With so much free time on their hands the youths have also turned to dangerous sexual behaviours. Virgins are like water in the Sahara. Virginity has been turned to a myth with children as young as 7 years old engaging in sex. Most of the jobless girls and women have turned to prostitution in order to earn their daily bread. No wonder nearly 80% of the slum population is either infected or affected by the AIDS scourge. The government has tried its best to educate its citizens of the epidemic, but it's obvious the trickle effect is very minimal at the grassroots and many more will succumb to the killer disease. The poor infrastructure here is no secret and can be summed up in a few lines. One public hospital, one public secondary school, one public primary school, two tarmac stretches of road and a few dusty murram ones. Since the current government made primary education free, the public schools are overpopulated and understaffed thus giving rise to numerous private institutions, most of which are too expensive.

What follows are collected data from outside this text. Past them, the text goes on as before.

Carbohydrate-active enzymes of one genome, by CAZy family (locus or protein name [GenBank protein]).
Glycoside Hydrolases (GH) in 61 proteins; GlycosylTransferases (GT) in 44 proteins; Carbohydrate Esterases (CE) in 6 proteins; Carbohydrate-Binding Modules (CBM) in 11 proteins

GH1 (6): EAS1808013_010510 [BBJ62070.1]; EAS1808013_028940 [BBJ63913.1]; EAS1808013_008410 [BBJ61860.1]; EAS1808013_007000 [BBJ61719.1]; EAS1808013_000370 [BBJ61056.1]; EAS1808013_013480 [BBJ62367.1]
GH2 (1): EAS1808013_032350 (LacZ) [BBJ64254.1]
GH3 (3): EAS1808013_013560 [BBJ62375.1]; EAS1808013_024410 [BBJ63460.1]; EAS1808013_025670 (NagZ) [BBJ63586.1]
GH4 (3): EAS1808013_010090 [BBJ62028.1]; EAS1808013_000150 [BBJ61034.1]; EAS1808013_024820 [BBJ63501.1]
GH8 (2): EAS1808013_040600 [BBJ65079.1]; EAS1808013_040680 [BBJ65087.1]
GH13 (6): EAS1808013_037390 [BBJ64758.1]; EAS1808013_001450 [BBJ61164.1]; EAS1808013_020000 [BBJ63019.1]; EAS1808013_020920 [BBJ63111.1]; EAS1808013_015260 [BBJ62545.1]; EAS1808013_018360 [BBJ62855.1]
GH18+CBM5+CBM5 (1): EAS1808013_028100 [BBJ63829.1]
GH19+CBM73 (1): EAS1808013_028080 [BBJ63827.1]
GH20 (1): EAS1808013_037350 [BBJ64754.1]
GH23 (5): EAS1808013_028090 [BBJ63828.1]; EAS1808013_035640 [BBJ64583.1]; EAS1808013_016730 (EmtA) [BBJ62692.1]; EAS1808013_009820 (MltF) [BBJ62001.1]; EAS1808013_006550 (MltC) [BBJ61674.1]
GH23+CBM50+CBM50 (1): EAS1808013_033770 [BBJ64396.1]
GH24 (3): EAS1808013_002840 [BBJ61303.1]; EAS1808013_005210 [BBJ61540.1]; EAS1808013_023320 [BBJ63351.1]
GH31 (2): EAS1808013_028790 [BBJ63898.1]; EAS1808013_000760 [BBJ61095.1]
GH32 (1): EAS1808013_019770 [BBJ62996.1]
GH36 (1): EAS1808013_041980 [BBJ65217.1]
GH37 (2): EAS1808013_040450 (TreF) [BBJ65064.1]; EAS1808013_016770 (TreA) [BBJ62696.1]
GH43 (1): EAS1808013_034660 [BBJ64485.1]
GH65 (1): EAS1808013_018430 [BBJ62862.1]
GH73 (2): EAS1808013_001460 (BaX) [BBJ61165.1]; EAS1808013_025930 (FlgJ) [BBJ63612.1]
GH77 (1): EAS1808013_039500 [BBJ64969.1]
GH102 (1): EAS1808013_007620 [BBJ61781.1]
GH103 (1): EAS1808013_008570 [BBJ61876.1]
GH105 (1): EAS1808013_015890 [BBJ62608.1]
GH108 (1): EAS1808013_012710 [BBJ62290.1]
GH186 (2): EAS1808013_026230 (MdoG) [BBJ63642.1]; EAS1808013_020780 (MdoD) [BBJ63097.1]
GHnc (3): EAS1808013_000210 [BBJ61040.1]; EAS1808013_p10520 [BBJ65347.1]; EAS1808013_025760 [BBJ63595.1]
GT2 (12): EAS1808013_006260 (PgaC) [BBJ61645.1]; EAS1808013_001000 [BBJ61119.1]; EAS1808013_040620 [BBJ65081.1]; EAS1808013_001150 [BBJ61134.1]; EAS1808013_014060 (WcaA) [BBJ62425.1]; EAS1808013_039780 [BBJ64997.1]; EAS1808013_039930 (ArnC) [BBJ65012.1]; EAS1808013_026220 (MdoH) [BBJ63641.1]; EAS1808013_001060 [BBJ61125.1]; EAS1808013_014320 [BBJ62451.1]; EAS1808013_014100 (WcaE) [BBJ62429.1]; EAS1808013_000980 [BBJ61117.1]
GT4 (7): EAS1808013_014350 [BBJ62454.1]; EAS1808013_014210 (WcaL) [BBJ62440.1]; EAS1808013_001010 [BBJ61120.1]; EAS1808013_001140 [BBJ61133.1]; EAS1808013_014150 (WcaI) [BBJ62434.1]; EAS1808013_014340 [BBJ62453.1]; EAS1808013_001020 [BBJ61121.1]
GT5 (1): EAS1808013_039580 (GlgA) [BBJ64977.1]
GT9 (3): EAS1808013_001030 [BBJ61122.1]; EAS1808013_001080 [BBJ61127.1]; EAS1808013_001090 [BBJ61128.1]
GT17 (1): EAS1808013_016230 [BBJ62642.1]
GT19 (1): EAS1808013_034020 (LpxB) [BBJ64421.1]
GT20 (1): EAS1808013_015610 (OtsA) [BBJ62580.1]
GT26 (1): EAS1808013_041150 (WecG) [BBJ65134.1]
GT28 (1): EAS1808013_034860 (MurG) [BBJ64505.1]
GT30 (1): EAS1808013_000990 [BBJ61118.1]
GT35 (2): EAS1808013_039570 [BBJ64976.1]; EAS1808013_039510 [BBJ64970.1]
GT51 (4): EAS1808013_010120 [BBJ62031.1]; EAS1808013_004030 (MtgA) [BBJ61422.1]; EAS1808013_039310 [BBJ64950.1]; EAS1808013_034330 [BBJ64452.1]
GT56 (1): EAS1808013_041170 (WecF) [BBJ65136.1]
GT83 (1): EAS1808013_039900 (ArnT) [BBJ65009.1]
GT84+GH189+GH94 (1): EAS1808013_036990 [BBJ64718.1]
GT119 (2): EAS1808013_034870 (FtsW) [BBJ64506.1]; EAS1808013_030390 [BBJ64058.1]
GT120 (1): EAS1808013_041160 (WzyE) [BBJ65135.1]
GT121 (1): EAS1808013_001050 [BBJ61124.1]
GTnc (2): EAS1808013_012750 [BBJ62294.1]; EAS1808013_014080 [BBJ62427.1]
CE4 (1): EAS1808013_026850 [BBJ63704.1]
CE4+GH153 (1): EAS1808013_006270 (PgaB) [BBJ61646.1]
CE8 (1): EAS1808013_029520 [BBJ63971.1]
CE9 (1): EAS1808013_030160 [BBJ64035.1]
CE11 (1): EAS1808013_034800 (LpxC) [BBJ64499.1]
CEnc (1): EAS1808013_024810 (ChbG) [BBJ63500.1]
CBM34+GH13 (1): EAS1808013_032980 [BBJ64317.1]
CBM48+GH13 (4): EAS1808013_039610 (GlgB) [BBJ64980.1]; EAS1808013_019990 [BBJ63018.1]; EAS1808013_039600 (GlgX) [BBJ64979.1]; EAS1808013_020010 [BBJ63020.1]
CBM50 (3): EAS1808013_008100 (NlpD) [BBJ61829.1]; EAS1808013_007140 [BBJ61733.1]; EAS1808013_016070 [BBJ62626.1]

Name of this entry: Enterobacter asburiae 1808-013.
Organism: Rattus norvegicus (translated from human by orthology)
Evidence: text mining, prediction, high-throughput screens or automatic expansion of pathway diagrams; not curated as such by hand

Text-mined or predicted regulation:
Transcription factors without a cited paper, each regulates transcription of [this gene product]: A0A8I5ZMQ8 [ENCODE-proximal, PAZAR, DoRothEA confidence D]; Egr1, Foxa1, Hnf4a, Zfp263 [PAZAR, DoRothEA confidence D]; Myc, Rad21 [ENCODE-proximal]; Tfap2c [JASPAR, PAZAR, DoRothEA confidence C]

Target: F1LMD7
Identifier: F1LMD7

The sewerage system cannot even compare to ancient Mesopotamia. If you take a walk around my hood, you cannot believe it's a part of the same green Kenya seen in movies, commercials and tourist brochures. Open trenches carry dirty stagnant water, raw human waste and garbage. With a ratio of 1 toilet to every 200 persons, many have no choice but to use “flying toilets” where you help yourself in a plastic bag within the confines of your home, as soon as darkness creeps in, you spin and throw the bag as far away as possible regardless of where or whom the waste will land on. It's pretty sick but what can one do? The communal toilets are charged at about five shillings per session but who wants to part with money that can be used to buy food with? Clean water is also scarce. One has to purchase untreated water from wells. Electricity is no good either as the landlord's resell the power to their tenants at higher prices even though they switch the power off during the daytime. Others deal with stolen electricity with the wires not insulated, hanging dangerously or buried in shallow trenches, when the rains come, the lives that are lost are uncountable.

In Kawangware, 45% of the people live in extreme poverty. It just reflects what people face in other slums in Kenya and Africa as whole, problems that are too many to be highlighted in a few paragraphs. The gap between the poor and the rich is steadily widening. The politicians who control almost everything in these African countries continue playing mind games with the poor who make up 90% of the voters. They continue giving empty promises while they pass bills to award themselves with hefty allowances. Is there really a light at the end of the tunnel or is it a highway to the epicentre of poverty?

Next time you're on holiday, take a little time from your schedule, away from the Game Parks, famous landmarks and beautiful beaches and visit the real Africa. See who is at the bottom of the food chain.

My grumbling stomach keeps me awake for some time. Obviously the food I ate wasn't enough. I lay there thinking, wondering, pondering...what will I have tomorrow for breakfast?